• TASK GOAL:
Retype, word for word, every line of the records below starting at the one that contains "UDP-N-acetylmuramate + NAD+" and ending at the one that contains "- UDP-N-acetylmuramoyl-L-alanine =>"; include both of those lines and nothing more.

• Data entries:
▬▬▬

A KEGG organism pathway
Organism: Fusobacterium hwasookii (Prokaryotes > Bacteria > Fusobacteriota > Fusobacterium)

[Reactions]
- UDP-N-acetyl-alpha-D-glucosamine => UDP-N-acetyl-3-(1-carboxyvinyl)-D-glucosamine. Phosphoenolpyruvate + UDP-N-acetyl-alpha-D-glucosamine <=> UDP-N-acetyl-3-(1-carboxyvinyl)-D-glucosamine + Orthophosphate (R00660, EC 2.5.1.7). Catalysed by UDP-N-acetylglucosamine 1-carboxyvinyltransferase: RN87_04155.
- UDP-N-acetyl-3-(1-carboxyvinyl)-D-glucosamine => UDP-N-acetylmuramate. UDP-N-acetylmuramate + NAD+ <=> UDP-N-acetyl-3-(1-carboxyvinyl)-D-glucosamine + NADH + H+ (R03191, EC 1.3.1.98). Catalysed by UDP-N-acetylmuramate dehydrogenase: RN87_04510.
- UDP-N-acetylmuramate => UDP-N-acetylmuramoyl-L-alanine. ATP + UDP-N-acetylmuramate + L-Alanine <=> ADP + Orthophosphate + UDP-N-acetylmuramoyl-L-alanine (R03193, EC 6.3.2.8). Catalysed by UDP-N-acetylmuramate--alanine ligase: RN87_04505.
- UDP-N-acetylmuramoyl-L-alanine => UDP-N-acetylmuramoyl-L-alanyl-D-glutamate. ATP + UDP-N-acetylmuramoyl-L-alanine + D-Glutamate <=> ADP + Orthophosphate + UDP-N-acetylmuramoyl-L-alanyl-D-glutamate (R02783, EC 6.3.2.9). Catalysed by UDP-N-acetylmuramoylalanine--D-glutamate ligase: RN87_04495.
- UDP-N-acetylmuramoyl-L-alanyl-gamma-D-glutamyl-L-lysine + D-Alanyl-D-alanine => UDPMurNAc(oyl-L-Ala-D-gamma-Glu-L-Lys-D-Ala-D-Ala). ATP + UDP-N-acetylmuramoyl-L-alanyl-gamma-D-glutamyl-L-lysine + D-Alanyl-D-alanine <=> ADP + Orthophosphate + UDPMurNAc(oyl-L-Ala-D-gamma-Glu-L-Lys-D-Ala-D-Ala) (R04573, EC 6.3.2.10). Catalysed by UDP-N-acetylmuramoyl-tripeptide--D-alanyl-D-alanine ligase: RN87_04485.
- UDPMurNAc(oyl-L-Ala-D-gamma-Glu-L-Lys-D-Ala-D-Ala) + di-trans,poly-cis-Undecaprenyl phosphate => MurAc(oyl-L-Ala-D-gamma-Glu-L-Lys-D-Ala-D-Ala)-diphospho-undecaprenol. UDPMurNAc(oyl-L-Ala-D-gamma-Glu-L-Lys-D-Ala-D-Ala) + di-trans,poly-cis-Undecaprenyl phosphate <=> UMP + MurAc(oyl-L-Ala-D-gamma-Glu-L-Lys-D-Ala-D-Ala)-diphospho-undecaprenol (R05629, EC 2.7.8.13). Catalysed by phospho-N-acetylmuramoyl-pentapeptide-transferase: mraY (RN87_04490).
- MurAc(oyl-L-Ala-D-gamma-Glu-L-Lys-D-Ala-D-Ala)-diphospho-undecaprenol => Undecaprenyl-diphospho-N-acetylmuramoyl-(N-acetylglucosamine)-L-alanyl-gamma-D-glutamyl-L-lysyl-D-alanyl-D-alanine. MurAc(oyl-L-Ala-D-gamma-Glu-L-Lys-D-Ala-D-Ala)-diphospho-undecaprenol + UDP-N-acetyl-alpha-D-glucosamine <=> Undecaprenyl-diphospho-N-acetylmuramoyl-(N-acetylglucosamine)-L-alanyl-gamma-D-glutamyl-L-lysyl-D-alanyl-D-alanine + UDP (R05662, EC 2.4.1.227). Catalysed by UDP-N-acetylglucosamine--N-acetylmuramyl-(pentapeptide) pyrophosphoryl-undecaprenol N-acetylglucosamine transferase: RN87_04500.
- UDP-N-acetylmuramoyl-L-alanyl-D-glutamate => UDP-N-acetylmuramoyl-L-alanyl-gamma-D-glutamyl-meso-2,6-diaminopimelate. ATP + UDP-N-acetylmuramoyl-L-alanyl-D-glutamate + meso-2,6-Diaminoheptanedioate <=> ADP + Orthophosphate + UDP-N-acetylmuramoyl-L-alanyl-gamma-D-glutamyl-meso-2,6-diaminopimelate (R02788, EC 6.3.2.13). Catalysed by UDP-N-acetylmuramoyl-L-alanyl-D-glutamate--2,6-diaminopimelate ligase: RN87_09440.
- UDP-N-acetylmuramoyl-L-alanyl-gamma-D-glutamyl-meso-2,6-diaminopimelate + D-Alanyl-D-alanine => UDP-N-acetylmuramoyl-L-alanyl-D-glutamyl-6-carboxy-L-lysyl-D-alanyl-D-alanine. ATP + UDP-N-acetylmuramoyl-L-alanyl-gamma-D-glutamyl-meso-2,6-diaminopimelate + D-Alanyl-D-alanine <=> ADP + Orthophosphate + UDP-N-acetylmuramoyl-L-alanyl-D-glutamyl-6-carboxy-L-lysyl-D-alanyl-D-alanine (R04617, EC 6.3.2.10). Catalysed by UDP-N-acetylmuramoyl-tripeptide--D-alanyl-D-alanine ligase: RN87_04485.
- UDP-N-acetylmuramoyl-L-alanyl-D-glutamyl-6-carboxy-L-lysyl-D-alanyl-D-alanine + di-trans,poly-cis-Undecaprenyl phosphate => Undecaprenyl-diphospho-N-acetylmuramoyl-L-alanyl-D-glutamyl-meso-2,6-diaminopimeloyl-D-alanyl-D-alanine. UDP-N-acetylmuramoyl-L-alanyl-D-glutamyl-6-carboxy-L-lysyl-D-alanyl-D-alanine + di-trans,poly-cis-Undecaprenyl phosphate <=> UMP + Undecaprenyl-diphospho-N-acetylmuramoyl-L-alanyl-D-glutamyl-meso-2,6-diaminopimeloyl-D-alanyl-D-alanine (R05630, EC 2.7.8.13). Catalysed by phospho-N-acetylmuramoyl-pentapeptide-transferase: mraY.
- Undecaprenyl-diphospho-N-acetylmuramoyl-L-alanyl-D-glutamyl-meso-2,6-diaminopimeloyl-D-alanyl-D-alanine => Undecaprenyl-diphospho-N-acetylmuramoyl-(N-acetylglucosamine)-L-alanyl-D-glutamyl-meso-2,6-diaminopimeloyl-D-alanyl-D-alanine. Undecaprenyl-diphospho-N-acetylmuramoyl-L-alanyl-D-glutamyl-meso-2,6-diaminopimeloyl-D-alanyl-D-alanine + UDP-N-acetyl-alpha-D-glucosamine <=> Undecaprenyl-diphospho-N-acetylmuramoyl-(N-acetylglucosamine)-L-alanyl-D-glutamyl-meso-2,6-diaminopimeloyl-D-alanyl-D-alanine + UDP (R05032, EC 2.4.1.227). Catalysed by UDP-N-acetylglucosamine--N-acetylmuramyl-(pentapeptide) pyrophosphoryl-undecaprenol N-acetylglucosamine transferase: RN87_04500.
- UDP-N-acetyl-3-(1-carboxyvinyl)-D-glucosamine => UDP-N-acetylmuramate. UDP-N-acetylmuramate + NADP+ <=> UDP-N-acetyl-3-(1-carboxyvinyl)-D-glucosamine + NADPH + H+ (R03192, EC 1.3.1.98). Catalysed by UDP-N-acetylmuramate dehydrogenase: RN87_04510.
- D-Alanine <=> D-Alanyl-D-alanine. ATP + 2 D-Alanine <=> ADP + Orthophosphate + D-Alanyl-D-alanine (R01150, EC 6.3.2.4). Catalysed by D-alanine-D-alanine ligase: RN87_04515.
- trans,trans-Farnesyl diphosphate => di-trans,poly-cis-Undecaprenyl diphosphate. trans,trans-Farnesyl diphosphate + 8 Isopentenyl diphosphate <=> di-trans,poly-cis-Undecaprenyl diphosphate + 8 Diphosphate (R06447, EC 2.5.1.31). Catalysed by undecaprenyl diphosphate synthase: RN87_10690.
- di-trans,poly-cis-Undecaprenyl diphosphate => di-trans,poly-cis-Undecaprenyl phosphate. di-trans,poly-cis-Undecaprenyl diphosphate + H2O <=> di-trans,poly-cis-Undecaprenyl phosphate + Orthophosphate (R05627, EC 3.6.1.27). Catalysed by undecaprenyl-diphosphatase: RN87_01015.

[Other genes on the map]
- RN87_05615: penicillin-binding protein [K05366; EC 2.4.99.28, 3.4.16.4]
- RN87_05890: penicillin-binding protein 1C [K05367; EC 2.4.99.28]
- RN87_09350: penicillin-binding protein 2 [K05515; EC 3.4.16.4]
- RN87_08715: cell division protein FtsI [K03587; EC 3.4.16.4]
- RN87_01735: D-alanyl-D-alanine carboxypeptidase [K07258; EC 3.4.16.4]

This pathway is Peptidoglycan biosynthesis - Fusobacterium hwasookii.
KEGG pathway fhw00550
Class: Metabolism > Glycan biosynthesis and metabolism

▬▬▬

• EXERCISE RESULT:
- UDP-N-acetyl-3-(1-carboxyvinyl)-D-glucosamine => UDP-N-acetylmuramate. UDP-N-acetylmuramate + NAD+ <=> UDP-N-acetyl-3-(1-carboxyvinyl)-D-glucosamine + NADH + H+ (R03191, EC 1.3.1.98). Catalysed by UDP-N-acetylmuramate dehydrogenase: RN87_04510.
- UDP-N-acetylmuramate => UDP-N-acetylmuramoyl-L-alanine. ATP + UDP-N-acetylmuramate + L-Alanine <=> ADP + Orthophosphate + UDP-N-acetylmuramoyl-L-alanine (R03193, EC 6.3.2.8). Catalysed by UDP-N-acetylmuramate--alanine ligase: RN87_04505.
- UDP-N-acetylmuramoyl-L-alanine => UDP-N-acetylmuramoyl-L-alanyl-D-glutamate. ATP + UDP-N-acetylmuramoyl-L-alanine + D-Glutamate <=> ADP + Orthophosphate + UDP-N-acetylmuramoyl-L-alanyl-D-glutamate (R02783, EC 6.3.2.9). Catalysed by UDP-N-acetylmuramoylalanine--D-glutamate ligase: RN87_04495.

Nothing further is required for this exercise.